The Customs Area Controller, Seme Command, Comptroller Muhammed Uba Garba, on assumption of office, three months ago affirmed the readiness of men and officers of the command to tighten the noose on smuggling around the area.

To achieve this, Comptroller Garba has spent the last few weeks consulting with major stakeholders in the area, including traditional rulers on how to end rice smuggling and other contrabands.

The controller recently told the magazine that he will succeed where his predecessors have failed. Some analysts insist that he has a robust anti-smuggling record.

But the smugglers have remained unfazed. What this means is that Garba and his men will have to do more to contain the smugglers.

Same with FOU officers and CG strike force posted to that route to mount guard against smugglers.

Some officers told the magazine that they are unaware of the damage been done by these ‘petty’ women smugglers.

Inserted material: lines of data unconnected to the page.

# Protein modification > protein folding and quality control > protein folding catalyst activities

Organism: Galdieria sulphuraria
Source: MapMan bin assignment (Mercator4 X4, Ensembl Plants 39)

Protein modification > protein folding and quality control > protein folding catalyst activities > Cyclophilin protein folding catalyst (14):
- Gasu_01560 (peptidyl-prolyl cis-trans isomerase B (cyclophilin B))
- Gasu_03910 (peptidyl-prolyl cis-trans isomerase B (cyclophilin B))
- Gasu_04400 (hypothetical protein;peptidyl-prolyl cis-trans isomerase-like-protein)
- Gasu_04460 (peptidylprolyl isomerase)
- Gasu_12320 (peptidylprolyl isomerase)
- Gasu_30690 (peptidylprolyl isomerase)
- Gasu_31360 (peptidyl-prolyl cis-trans isomerase B (cyclophilin B))
- Gasu_35920 (X-Pro dipeptidase)
- Gasu_36910 (peptidylprolyl isomerase)
- Gasu_42850 (peptidylprolyl isomerase)
- Gasu_50780 (peptidyl-prolyl cis-trans isomerase B (cyclophilin B))
- Gasu_53560 (peptidyl-prolyl cis-trans isomerase B (cyclophilin B))
- Gasu_57810 (peptidyl-prolyl cis-trans isomerase B (cyclophilin B))
- Gasu_66070 (peptidyl-prolyl cis-trans isomerase B (cyclophilin B))

Protein modification > protein folding and quality control > protein folding catalyst activities > FKBP protein folding catalyst (8):
Gasu_06790 Gasu_19080 Gasu_14590 Gasu_57700 Gasu_30530 Gasu_30350 Gasu_27570 Gasu_35040

Protein modification > protein folding and quality control > protein folding catalyst activities > TF nascent polypeptide chaperone (1):
Gasu_56370

Protein modification > protein folding and quality control > protein folding catalyst activities > Parvulin peptidyl-prolyl isomerase (2):
- Gasu_17550 (peptidyl-prolyl cis-trans isomerase C)
- Gasu_53630 (peptidyl-prolyl cis-trans isomerase)

Identifier: 18.13.5
Parent terms: is a Protein modification > protein folding and quality control
Child terms with annotated genes: Protein modification > protein folding and quality control > protein folding catalyst activities > Cyclophilin protein folding catalyst (14); Protein modification > protein folding and quality control > protein folding catalyst activities > FKBP protein folding catalyst (8); Protein modification > protein folding and quality control > protein folding catalyst activities > TF nascent polypeptide chaperone (1); Protein modification > protein folding and quality control > protein folding catalyst activities > Parvulin peptidyl-prolyl isomerase (2)
Ion transport by P-type ATPases

Organism: Bos taurus
Source: Reactome R-BTA-936837; GO: monoatomic ion transmembrane transport (GO:0034220)

Inferred computationally, by protein orthology, from the curated human pathway; names of forms and residue numbers follow that pathway's proteins.

Evidence (PubMed): 15071553

Part of: Ion channel transport

Steps (the source gives no order; links and order are inferred where one step's product is used by another):

Step 1: P-type ATPase type IV subfamily transporters may mediate phospholipid transfer
Reaction: H2O [cytosol] + ATP [cytosol] + APLs [external side of plasma membrane] -> Pi [cytosol] + APLs [cytoplasmic side of plasma membrane] + ADP [cytosol]
Catalysed by: P-type ATPases type IV [plasma membrane], ATPase-coupled intramembrane lipid carrier activity (EC 7.6.2.1)
Where:
  APLs = any of PE, PS
  PE = phosphatidylethanolamine zwitterion
  PS = 3-sn-phosphatidyl-L-serine
  P-type ATPases type IV = any of A0A3Q1LQ26, ATP8B1, ATP8B2, ATP11B, ATP11C, ATP10A, ATP10D, ATP11A, ATP9A, ATP9B, ATP8B3, ATP8B4, ATP10B, ATP8A2
Evidence (PubMed): 15919184
Leads to: step 2

Step 2: P-type ATPases type IV transport internal-facing APLs to external side of the plasma membrane
Reaction: APLs [cytoplasmic side of plasma membrane] + H2O [cytosol] + ATP [cytosol] -> Pi [cytosol] + ADP [cytosol] + APLs [external side of plasma membrane]
Catalysed by: P-type ATPases type IV [plasma membrane], ATPase-coupled intramembrane lipid carrier activity (EC 7.6.2.1)
Evidence (PubMed): 15919184
Leads to: step 1

Step 3: ATP1A:ATP1B:FXYD binds cardiac glycosides
Reaction: cardiac glycosides [extracellular region] + ATP1A:ATP1B:FXYD [plasma membrane] -> ATP1A:ATP1B:FXYD:cardiac glycosides [plasma membrane]
Where:
  cardiac glycosides = any of ouabain, digoxin, digitoxin, acetyldigitoxin, deslanoside
  ouabain = ouabain [Guide to Pharmacology:4826]
  digoxin = digoxin [Guide to Pharmacology:4726]
  digitoxin = digitoxin [Guide to Pharmacology:6782]
  acetyldigitoxin = acetyldigitoxin [Guide to Pharmacology:6794]
  deslanoside = deslanoside [Guide to Pharmacology:6806]
  ATP1A:ATP1B:FXYD = complex of ATP1B, FXYDs, ATP1A
  ATP1B = any of ATP1B1, ATP1B2, ATP1B3
  FXYDs = any of FXYD1, A0A3Q1MGH8, A0A3Q1MJB8, FXYD4, FXYD6, FXYD7
  ATP1A = any of ATP1A1, ATP1A2, ATP1A3, E1B8N5
  ATP1A:ATP1B:FXYD:cardiac glycosides = complex of cardiac glycosides, ATP1A:ATP1B:FXYD
Evidence (PubMed): 20388710, 25994790, 19751721, 6328127, 28645727
Leads to: step 4

Step 4: ATP1A:ATP1B:FXYD exchanges 3Na+ for 2K+
Reaction: 2 K+ [extracellular region] + 3 Na+ [cytosol] + H2O [cytosol] + ATP [cytosol] -> Pi [cytosol] + ADP [cytosol] + 2 K+ [cytosol] + 3 Na+ [extracellular region]
Catalysed by: ATP1A:ATP1B:FXYD [plasma membrane], P-type sodium:potassium-exchanging transporter activity (EC 7.2.2.13)
Inhibited by: ATP1A:ATP1B:FXYD:cardiac glycosides [plasma membrane]
Evidence (PubMed): 2430951, 8798450, 2477373, 11062458, 2838329, 8918259, 12119109, 15260953, 16403837, 15174025, 17357072, 2559024, 12953268

Step 5: ATP12A:ATP4B exchanges K+ for H+
Reaction: K+ [extracellular region] + H2O [cytosol] + ATP [cytosol] + H+ [cytosol] -> Pi [cytosol] + ADP [cytosol] + H+ [extracellular region] + K+ [cytosol]
Catalysed by: ATP12A:ATP4B [plasma membrane], P-type potassium:proton transporter activity (EC 7.2.2.19)
Where:
  ATP12A:ATP4B = complex of ATP4B, ATP12A
Evidence (PubMed): 1656976, 8045293

Step 6: ATP13A4,5 transport divalent ions from extracellular region to cytosol
Reaction: H2O [cytosol] + ATP [cytosol] + divalent metal cation [extracellular region] -> Pi [cytosol] + ADP [cytosol] + divalent metal cation [cytosol]
Catalysed by: ATP13A4, 5 [plasma membrane], ATPase-coupled monoatomic cation transmembrane transporter activity
Where:
  ATP13A4, 5 = any of ATP13A4, ATP13A5
Evidence (PubMed): 19345671, 15925480

Step 7: ATP13A2 transports cations from cytosol to lysosomal lumen
Reaction: cation [cytosol] + H2O [cytosol] + ATP [cytosol] -> Pi [cytosol] + ADP [cytosol] + cation [lysosomal lumen]
Catalysed by: ATP13A2 [lysosomal lumen], ATPase-coupled monoatomic cation transmembrane transporter activity
Evidence (PubMed): 22186024, 23196729

Step 8: Sequestration of Ca2+ to intracellular stores
Reaction: 2 H+ [endoplasmic reticulum lumen] + 2 Ca2+ [cytosol] -> 2 Ca2+ [endoplasmic reticulum lumen] + 2 H+ [cytosol]
Catalysed by: ATP2A1-3 [endoplasmic reticulum membrane], P-type calcium transporter activity (EC 7.2.2.10)
Activated by: SRI [sarcoplasmic reticulum membrane] | p-S16-PLN pentamer [sarcoplasmic reticulum membrane] | CAMK2 heteromer:CALM:4xCa2+ [plasma membrane]
Inhibited by: PLN pentamer [sarcoplasmic reticulum membrane]
Where:
  ATP2A1-3 = any of ATP2A1, A0A3Q1M9U0, ATP2A3
  PLN pentamer = complex of 5 PLN
  p-S16-PLN pentamer = complex of 5 phospho-PLN
  phospho-PLN: with O-phospho-L-serine at 16
  CAMK2 heteromer:CALM:4xCa2+ = complex of CALM1:4xCa2+, CAMK2 heteromer
  CALM1:4xCa2+ = complex of 4 Ca2+, A0A3Q1MR28
  CAMK2 heteromer = complex of 4 p-CAMK2D, p-CAMK2G, 8 p-T287-CAMK2B
  p-CAMK2D, p-CAMK2G = any of p-T287-CAMK2G homologue A0A3Q1M066, p-T287-CAMK2D
  p-T287-CAMK2G homologue A0A3Q1M066: with O-phospho-L-threonine at 287
  p-T287-CAMK2D: with O-phospho-L-threonine at 287
  p-T287-CAMK2B: with O-phospho-L-threonine at 287
Evidence (PubMed): 15754088, 7702581, 2844796, 23362265, 12167852, 2953725, 7929371

Step 9: PMCA extrusion of Ca2+
Reaction: Ca2+ [cytosol] -> Ca2+ [extracellular region]
Catalysed by: PMCAs [plasma membrane], P-type calcium transporter activity (EC 7.2.2.10)
Where:
  PMCAs = any of ATP2B1, ATP2B2, ATP2B3, ATP2B4
Evidence (PubMed): 6218823, 2844759, 5961668, 15709690

Step 10: ATP4A:ATP4B exchanges K+ for H+
Reaction: K+ [extracellular region] + H2O [cytosol] + ATP [cytosol] + H+ [cytosol] -> Pi [cytosol] + ADP [cytosol] + H+ [extracellular region] + K+ [cytosol]
Catalysed by: ATP4A:ATP4B [plasma membrane], P-type potassium:proton transporter activity (active unit: ATP4A) (EC 7.2.2.19)
Where:
  ATP4A:ATP4B = complex of ATP4A, ATP4B
Evidence (PubMed): 1656976, 2160952

Step 11: ATP13A1 transports Mn2+ from cytosol to ER lumen
Reaction: Mn2+ [cytosol] + H2O [cytosol] + ATP [cytosol] -> Mn2+ [endoplasmic reticulum lumen] + Pi [cytosol] + ADP [cytosol]
Catalysed by: ATP13A1 [endoplasmic reticulum membrane], ABC-type manganese transporter activity (EC 7.2.2.5)
Evidence (PubMed): 24392018

Step 12: Sequestration of Ca2+ to dense tubular network lumen
Reaction: 2 Ca2+ [cytosol] + 2 H+ [platelet dense tubular network lumen] -> 2 H+ [cytosol] + 2 Ca2+ [platelet dense tubular network lumen]
Catalysed by: SERCAs [platelet dense tubular network membrane], P-type calcium transporter activity (EC 7.2.2.10)
Where:
  SERCAs = any of ATP2A1, A0A3Q1M9U0, ATP2A3
Evidence (PubMed): 7702581, 2844796, 12167852, 2953725

Step 13: ATP4A:ATP4B binds PPIs
Reaction: ATP4A:ATP4B [plasma membrane] + PPIs [extracellular region] -> ATP4AATP4B:PPIs [plasma membrane]
Where:
  PPIs = any of omeprazole, esomeprazole, pantoprazole, rabeprazole, dexlansoprazole, lansoprazole, ilaprazole, tenatoprazole
  omeprazole = omeprazole [Guide to Pharmacology:4279]
  esomeprazole = esomeprazole [Guide to Pharmacology:5488]
  pantoprazole = pantoprazole [Guide to Pharmacology:7260]
  rabeprazole = rabeprazole [Guide to Pharmacology:7290]
  dexlansoprazole = dexlansoprazole [Guide to Pharmacology:5487]
  lansoprazole = lansoprazole [Guide to Pharmacology:7208]
  ilaprazole = ilaprazole [Guide to Pharmacology:10512]
  tenatoprazole = Tenatoprazole [PubChem Compound:636411]
  ATP4AATP4B:PPIs = complex of ATP4A:ATP4B, PPIs
Evidence (PubMed): 20015104, 23205582, 30521213, 27840364, 16700898, 6832622, 27067231, 30726029, 25133039, 28271513

Step 14: ATP2C1/2:Mg2+ transport cytosolic Ca2+ to Golgi lumen
Reaction: H2O [cytosol] + ATP [cytosol] + Ca2+ [cytosol] -> Pi [cytosol] + ADP [cytosol] + Ca2+ [Golgi lumen]
Catalysed by: ATP2C1/2:Mg2+ [Golgi membrane], P-type calcium transporter activity (EC 7.2.2.10)
Where:
  ATP2C1/2:Mg2+ = complex of Mg2+, ATP2C1/2
  ATP2C1/2 = any of ATP2C1, ATP2C2
Evidence (PubMed): 10615129, 15831496, 10767338

Participating genes (49): A0A3Q1LQ26, A0A3Q1M066, A0A3Q1M9U0, A0A3Q1MGH8, A0A3Q1MJB8, A0A3Q1MR28, ATP10A, ATP10B, ATP10D, ATP11A, ATP11B, ATP11C, ATP12A, ATP13A1, ATP13A2, ATP13A4, ATP13A5, ATP1A1, ATP1A2, ATP1A3, ATP1B1, ATP1B2, ATP1B3, ATP2A1, ATP2A3, ATP2B1, ATP2B2, ATP2B3, ATP2B4, ATP2C1, ATP2C2, ATP4A, ATP4B, ATP8A2, ATP8B1, ATP8B2, ATP8B3, ATP8B4, ATP9A, ATP9B, CAMK2B, CAMK2D, E1B8N5, FXYD1, FXYD4, FXYD6, FXYD7, PLN, SRI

According to one officer, there is an understanding among officers on duty to allow ‘passage’ as long as ‘it’s not more than half bag of rice, but the owner must pay as low as N500 or N1000 at the check point.”

The officer said since these smugglers are mostly women, they allow them to go on “compassionate” ground.

“We all know what’s happening in the country, and for a woman to go through that risk: officers are sometimes disarmed whenever they are caught and they start begging,” one officer said.

The Nigerian government has placed a ban on rice importation through land borders. The President Muhammadu Buhari government has since directed the Nigerian Customs Service to enforce the policy on all land borders across the country.